> **Records for the task**:
■ ■ ■

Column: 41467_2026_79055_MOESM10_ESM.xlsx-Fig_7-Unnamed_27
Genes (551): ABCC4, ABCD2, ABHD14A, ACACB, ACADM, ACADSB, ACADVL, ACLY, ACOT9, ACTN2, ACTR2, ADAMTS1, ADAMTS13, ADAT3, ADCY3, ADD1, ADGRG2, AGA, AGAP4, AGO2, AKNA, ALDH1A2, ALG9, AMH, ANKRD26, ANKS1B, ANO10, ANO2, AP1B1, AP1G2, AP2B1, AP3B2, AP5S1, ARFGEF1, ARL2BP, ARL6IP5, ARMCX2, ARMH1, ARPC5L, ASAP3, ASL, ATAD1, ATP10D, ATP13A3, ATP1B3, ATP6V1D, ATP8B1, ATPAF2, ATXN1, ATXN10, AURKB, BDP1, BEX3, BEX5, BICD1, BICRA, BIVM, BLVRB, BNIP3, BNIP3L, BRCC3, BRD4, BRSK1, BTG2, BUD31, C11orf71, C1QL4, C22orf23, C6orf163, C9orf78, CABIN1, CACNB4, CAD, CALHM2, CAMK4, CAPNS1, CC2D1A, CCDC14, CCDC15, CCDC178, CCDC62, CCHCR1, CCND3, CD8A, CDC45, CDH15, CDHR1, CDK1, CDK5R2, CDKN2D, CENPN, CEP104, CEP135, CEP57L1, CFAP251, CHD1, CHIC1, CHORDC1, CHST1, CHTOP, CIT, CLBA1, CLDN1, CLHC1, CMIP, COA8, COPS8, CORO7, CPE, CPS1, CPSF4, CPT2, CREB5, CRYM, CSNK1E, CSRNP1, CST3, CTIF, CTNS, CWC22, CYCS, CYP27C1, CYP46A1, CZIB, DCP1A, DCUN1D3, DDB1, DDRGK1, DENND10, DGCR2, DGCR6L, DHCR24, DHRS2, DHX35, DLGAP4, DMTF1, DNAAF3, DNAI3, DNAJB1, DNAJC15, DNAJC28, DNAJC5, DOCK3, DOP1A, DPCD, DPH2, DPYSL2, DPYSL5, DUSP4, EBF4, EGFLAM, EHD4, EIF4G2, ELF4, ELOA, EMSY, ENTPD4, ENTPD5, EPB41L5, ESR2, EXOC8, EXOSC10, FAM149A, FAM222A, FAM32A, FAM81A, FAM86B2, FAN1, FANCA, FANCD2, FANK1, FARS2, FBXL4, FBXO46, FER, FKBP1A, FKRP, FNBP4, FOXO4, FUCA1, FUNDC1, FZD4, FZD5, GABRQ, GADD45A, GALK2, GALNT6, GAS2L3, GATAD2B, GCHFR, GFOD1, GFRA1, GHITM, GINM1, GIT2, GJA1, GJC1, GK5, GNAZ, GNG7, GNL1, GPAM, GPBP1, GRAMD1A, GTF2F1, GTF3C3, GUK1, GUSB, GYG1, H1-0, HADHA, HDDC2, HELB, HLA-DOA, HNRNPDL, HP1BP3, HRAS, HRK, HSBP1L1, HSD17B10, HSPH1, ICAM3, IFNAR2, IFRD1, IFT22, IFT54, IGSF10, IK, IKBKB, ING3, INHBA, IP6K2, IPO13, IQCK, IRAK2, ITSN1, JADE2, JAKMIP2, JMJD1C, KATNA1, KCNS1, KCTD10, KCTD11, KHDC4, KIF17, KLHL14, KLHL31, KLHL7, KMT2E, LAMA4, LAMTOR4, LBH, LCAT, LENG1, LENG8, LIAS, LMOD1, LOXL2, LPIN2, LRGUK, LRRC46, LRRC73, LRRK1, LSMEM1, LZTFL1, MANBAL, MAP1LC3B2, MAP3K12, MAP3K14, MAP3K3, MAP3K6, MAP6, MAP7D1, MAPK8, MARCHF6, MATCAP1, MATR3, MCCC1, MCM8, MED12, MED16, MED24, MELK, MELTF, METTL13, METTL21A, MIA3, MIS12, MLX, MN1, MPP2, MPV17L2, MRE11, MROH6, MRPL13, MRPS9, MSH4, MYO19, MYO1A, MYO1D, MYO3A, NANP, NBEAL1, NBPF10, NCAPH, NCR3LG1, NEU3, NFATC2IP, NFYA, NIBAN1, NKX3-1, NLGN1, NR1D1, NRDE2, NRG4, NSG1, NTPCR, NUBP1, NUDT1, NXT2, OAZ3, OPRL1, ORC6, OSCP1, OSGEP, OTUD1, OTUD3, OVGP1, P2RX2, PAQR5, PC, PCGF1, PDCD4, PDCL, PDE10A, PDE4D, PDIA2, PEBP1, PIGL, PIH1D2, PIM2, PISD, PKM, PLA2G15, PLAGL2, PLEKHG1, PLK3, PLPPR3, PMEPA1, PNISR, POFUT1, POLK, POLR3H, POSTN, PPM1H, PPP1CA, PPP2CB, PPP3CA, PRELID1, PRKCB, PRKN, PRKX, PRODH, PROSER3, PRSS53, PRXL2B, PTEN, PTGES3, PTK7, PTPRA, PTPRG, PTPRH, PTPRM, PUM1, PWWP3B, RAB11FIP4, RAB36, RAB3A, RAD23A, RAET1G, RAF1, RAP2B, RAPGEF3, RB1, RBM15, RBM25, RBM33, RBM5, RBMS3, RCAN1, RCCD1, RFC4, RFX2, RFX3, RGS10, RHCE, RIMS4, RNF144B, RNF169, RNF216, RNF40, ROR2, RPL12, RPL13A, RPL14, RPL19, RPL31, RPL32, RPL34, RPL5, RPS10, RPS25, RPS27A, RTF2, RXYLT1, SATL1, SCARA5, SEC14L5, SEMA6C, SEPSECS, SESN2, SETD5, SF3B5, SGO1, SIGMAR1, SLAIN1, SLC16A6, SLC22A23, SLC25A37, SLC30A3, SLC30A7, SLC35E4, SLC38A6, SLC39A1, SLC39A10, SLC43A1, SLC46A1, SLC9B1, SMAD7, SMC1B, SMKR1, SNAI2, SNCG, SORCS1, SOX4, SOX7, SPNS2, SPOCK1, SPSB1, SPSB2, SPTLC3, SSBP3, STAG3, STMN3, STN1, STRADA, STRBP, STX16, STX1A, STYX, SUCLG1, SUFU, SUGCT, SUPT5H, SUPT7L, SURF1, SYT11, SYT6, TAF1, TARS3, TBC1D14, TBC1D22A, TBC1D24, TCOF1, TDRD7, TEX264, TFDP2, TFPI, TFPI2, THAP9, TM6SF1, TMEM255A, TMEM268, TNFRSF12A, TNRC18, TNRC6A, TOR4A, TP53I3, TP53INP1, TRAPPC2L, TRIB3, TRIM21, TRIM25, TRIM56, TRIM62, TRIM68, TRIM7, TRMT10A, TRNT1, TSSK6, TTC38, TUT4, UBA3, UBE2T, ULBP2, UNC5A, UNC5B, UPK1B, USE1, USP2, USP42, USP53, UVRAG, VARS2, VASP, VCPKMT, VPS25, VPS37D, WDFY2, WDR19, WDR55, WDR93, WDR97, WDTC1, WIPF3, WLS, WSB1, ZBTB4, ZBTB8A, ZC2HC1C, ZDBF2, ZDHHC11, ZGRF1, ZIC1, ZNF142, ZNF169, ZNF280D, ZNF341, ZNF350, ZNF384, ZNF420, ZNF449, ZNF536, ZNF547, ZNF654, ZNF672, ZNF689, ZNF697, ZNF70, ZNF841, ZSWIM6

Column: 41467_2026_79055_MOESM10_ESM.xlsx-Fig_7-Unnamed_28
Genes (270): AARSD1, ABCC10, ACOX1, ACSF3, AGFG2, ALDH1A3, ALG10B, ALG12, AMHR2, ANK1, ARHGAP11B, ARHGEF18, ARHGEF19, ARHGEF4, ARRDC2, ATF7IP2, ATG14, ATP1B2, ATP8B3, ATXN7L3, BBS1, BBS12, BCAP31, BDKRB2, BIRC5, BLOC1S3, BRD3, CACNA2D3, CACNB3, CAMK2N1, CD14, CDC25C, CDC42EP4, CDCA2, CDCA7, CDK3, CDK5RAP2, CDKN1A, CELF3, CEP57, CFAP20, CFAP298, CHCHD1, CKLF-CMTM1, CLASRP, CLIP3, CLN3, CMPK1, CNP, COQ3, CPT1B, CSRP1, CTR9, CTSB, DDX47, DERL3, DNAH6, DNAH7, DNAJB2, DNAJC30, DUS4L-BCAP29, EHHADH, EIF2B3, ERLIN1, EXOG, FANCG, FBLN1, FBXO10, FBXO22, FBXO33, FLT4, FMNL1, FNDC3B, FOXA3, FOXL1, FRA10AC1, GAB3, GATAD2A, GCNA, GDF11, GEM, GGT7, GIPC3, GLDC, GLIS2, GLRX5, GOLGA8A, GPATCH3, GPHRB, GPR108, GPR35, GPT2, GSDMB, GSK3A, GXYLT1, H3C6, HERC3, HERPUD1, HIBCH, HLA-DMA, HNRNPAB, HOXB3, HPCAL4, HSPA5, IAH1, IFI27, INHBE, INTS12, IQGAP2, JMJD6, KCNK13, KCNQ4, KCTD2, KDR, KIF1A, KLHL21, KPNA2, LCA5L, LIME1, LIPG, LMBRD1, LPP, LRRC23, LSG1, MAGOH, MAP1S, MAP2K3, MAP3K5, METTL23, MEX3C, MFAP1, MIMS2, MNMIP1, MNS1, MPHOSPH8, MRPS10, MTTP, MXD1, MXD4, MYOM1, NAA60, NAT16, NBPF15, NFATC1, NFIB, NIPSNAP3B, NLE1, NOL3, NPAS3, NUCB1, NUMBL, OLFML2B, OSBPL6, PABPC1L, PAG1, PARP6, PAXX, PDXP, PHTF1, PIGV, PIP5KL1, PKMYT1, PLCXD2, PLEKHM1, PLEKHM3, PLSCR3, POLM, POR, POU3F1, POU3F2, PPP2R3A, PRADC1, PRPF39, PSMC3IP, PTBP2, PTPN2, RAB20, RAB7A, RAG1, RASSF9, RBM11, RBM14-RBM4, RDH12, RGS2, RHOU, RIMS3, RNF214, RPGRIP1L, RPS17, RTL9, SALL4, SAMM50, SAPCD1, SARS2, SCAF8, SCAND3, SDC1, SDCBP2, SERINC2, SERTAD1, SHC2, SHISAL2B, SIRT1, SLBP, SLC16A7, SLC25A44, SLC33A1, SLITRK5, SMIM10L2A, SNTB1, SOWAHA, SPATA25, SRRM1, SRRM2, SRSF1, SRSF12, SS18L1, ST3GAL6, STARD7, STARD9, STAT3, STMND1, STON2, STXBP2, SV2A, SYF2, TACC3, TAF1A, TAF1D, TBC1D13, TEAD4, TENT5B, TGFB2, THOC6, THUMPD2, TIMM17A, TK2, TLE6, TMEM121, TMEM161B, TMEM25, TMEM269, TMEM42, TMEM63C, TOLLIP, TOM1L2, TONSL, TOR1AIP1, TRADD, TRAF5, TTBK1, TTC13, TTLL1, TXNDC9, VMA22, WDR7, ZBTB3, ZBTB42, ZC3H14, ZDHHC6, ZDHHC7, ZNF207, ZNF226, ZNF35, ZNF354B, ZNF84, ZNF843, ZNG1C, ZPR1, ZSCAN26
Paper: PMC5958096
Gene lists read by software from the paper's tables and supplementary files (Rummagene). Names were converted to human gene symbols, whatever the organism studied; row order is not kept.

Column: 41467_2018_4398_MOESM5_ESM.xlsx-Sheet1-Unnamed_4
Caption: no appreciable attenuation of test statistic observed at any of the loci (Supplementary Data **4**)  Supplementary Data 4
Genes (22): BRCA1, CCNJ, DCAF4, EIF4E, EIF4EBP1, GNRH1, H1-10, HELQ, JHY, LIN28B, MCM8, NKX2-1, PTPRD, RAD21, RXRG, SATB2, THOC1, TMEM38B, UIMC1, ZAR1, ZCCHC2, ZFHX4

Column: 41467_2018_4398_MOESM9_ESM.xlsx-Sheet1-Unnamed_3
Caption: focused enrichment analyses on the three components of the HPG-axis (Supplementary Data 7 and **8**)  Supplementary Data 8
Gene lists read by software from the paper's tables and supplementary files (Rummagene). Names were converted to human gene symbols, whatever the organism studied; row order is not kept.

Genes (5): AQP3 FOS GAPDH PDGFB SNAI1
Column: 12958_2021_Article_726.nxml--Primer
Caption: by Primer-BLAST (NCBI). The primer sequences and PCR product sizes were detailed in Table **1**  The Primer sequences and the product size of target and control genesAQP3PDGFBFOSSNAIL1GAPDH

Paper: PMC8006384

■ ■ ■

> **Goal of the exercise**:
Beginning at the line above with "Paper: PMC5958096" and finishing at the line with "Column: 41467_2018_4398_MOESM9_ESM.xlsx-Sheet1-Unnamed_3", return each line exactly and return nothing else.

> **Reply to the exercise**:
Paper: PMC5958096
Gene lists read by software from the paper's tables and supplementary files (Rummagene). Names were converted to human gene symbols, whatever the organism studied; row order is not kept.

Column: 41467_2018_4398_MOESM5_ESM.xlsx-Sheet1-Unnamed_4
Caption: no appreciable attenuation of test statistic observed at any of the loci (Supplementary Data **4**)  Supplementary Data 4
Genes (22): BRCA1, CCNJ, DCAF4, EIF4E, EIF4EBP1, GNRH1, H1-10, HELQ, JHY, LIN28B, MCM8, NKX2-1, PTPRD, RAD21, RXRG, SATB2, THOC1, TMEM38B, UIMC1, ZAR1, ZCCHC2, ZFHX4

Column: 41467_2018_4398_MOESM9_ESM.xlsx-Sheet1-Unnamed_3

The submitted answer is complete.